EXERCISE GOAL:
Line by line, please look for the word "with" in the following records, then copy each line you find it in.

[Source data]
————————
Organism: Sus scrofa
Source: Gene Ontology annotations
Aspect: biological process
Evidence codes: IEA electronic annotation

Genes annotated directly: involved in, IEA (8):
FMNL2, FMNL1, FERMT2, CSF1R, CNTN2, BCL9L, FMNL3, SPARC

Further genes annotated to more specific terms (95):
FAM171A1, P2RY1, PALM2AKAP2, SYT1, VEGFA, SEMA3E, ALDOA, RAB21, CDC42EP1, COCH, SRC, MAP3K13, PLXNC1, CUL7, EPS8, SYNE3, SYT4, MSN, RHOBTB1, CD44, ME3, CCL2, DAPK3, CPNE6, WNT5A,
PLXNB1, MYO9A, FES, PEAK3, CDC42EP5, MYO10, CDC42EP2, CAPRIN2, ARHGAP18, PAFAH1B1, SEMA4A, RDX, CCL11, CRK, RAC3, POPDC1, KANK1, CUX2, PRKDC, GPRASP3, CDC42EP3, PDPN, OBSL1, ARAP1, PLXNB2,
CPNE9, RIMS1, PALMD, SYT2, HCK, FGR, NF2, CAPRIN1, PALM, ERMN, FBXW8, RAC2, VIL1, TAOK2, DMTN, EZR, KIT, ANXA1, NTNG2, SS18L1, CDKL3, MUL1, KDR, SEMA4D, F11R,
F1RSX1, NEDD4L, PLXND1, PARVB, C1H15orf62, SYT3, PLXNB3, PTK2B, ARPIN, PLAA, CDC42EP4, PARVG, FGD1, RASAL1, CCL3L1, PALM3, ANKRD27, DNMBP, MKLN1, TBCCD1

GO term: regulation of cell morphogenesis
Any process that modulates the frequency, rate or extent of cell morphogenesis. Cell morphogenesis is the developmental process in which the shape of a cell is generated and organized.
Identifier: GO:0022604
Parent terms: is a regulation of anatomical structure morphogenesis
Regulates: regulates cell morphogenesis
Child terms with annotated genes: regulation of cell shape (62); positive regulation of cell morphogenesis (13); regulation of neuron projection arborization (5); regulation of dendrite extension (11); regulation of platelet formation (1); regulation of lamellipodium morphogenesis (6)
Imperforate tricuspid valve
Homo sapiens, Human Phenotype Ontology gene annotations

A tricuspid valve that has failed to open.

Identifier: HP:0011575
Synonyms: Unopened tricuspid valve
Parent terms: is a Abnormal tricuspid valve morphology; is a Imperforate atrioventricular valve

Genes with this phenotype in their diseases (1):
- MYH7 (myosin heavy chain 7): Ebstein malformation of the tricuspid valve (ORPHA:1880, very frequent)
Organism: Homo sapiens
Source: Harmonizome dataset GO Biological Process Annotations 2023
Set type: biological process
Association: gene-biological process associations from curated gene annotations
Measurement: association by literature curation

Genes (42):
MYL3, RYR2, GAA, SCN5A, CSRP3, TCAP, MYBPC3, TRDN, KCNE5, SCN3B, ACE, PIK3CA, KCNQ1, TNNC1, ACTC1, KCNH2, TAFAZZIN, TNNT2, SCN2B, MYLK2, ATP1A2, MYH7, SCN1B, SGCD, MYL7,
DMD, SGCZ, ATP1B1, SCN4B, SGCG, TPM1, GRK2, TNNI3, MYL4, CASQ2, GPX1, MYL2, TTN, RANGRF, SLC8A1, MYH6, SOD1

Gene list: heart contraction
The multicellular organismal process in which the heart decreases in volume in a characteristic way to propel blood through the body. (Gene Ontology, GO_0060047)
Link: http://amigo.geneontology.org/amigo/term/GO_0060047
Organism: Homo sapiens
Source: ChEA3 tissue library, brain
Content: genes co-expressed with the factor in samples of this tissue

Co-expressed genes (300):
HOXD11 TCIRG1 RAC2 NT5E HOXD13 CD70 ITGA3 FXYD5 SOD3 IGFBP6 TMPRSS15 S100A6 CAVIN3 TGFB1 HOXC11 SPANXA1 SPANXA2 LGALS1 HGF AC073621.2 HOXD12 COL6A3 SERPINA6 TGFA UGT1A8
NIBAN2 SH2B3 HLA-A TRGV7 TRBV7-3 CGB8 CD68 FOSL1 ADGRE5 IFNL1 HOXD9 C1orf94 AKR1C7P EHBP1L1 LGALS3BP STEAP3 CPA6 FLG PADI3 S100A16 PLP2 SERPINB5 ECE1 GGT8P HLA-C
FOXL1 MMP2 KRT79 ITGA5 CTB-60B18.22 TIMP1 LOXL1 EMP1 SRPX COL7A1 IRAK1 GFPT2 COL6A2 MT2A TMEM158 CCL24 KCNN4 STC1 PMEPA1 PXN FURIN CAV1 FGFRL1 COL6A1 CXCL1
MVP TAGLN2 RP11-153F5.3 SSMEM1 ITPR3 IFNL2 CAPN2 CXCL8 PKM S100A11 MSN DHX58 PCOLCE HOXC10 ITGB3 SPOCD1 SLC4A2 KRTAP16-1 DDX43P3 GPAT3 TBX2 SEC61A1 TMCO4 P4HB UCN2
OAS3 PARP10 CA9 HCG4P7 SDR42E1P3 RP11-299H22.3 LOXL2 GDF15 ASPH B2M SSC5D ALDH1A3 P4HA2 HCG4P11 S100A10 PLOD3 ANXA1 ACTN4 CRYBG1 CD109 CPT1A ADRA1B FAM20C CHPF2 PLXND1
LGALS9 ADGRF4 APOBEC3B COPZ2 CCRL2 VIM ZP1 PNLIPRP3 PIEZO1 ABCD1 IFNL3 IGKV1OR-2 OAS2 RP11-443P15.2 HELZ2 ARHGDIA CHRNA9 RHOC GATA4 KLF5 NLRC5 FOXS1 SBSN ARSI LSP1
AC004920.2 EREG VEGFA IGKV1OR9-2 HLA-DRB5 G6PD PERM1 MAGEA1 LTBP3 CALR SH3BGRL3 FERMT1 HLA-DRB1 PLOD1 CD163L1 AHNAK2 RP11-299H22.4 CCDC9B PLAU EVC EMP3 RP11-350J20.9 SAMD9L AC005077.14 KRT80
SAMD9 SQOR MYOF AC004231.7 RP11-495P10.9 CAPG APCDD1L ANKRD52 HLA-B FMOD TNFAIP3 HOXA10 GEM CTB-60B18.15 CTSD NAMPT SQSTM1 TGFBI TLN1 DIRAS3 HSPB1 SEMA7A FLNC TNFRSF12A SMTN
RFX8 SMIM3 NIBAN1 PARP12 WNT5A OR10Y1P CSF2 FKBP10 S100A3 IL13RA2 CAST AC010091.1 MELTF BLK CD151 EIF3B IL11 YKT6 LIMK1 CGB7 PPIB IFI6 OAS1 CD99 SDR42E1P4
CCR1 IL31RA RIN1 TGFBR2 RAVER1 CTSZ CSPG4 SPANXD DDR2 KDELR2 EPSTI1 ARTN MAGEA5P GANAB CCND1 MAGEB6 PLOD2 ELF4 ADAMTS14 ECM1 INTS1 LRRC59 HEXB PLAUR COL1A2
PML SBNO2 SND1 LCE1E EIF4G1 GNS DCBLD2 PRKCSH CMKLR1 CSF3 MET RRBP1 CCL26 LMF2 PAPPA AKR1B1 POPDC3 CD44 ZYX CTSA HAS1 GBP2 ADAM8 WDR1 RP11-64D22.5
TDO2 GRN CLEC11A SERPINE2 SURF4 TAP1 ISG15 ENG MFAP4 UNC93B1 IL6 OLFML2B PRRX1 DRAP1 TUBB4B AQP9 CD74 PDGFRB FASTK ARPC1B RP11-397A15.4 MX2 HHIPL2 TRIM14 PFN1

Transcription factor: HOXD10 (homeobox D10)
————————
EXERCISE OUTPUT:
Child terms with annotated genes: regulation of cell shape (62); positive regulation of cell morphogenesis (13); regulation of neuron projection arborization (5); regulation of dendrite extension (11); regulation of platelet formation (1); regulation of lamellipodium morphogenesis (6)
Genes with this phenotype in their diseases (1):
Content: genes co-expressed with the factor in samples of this tissue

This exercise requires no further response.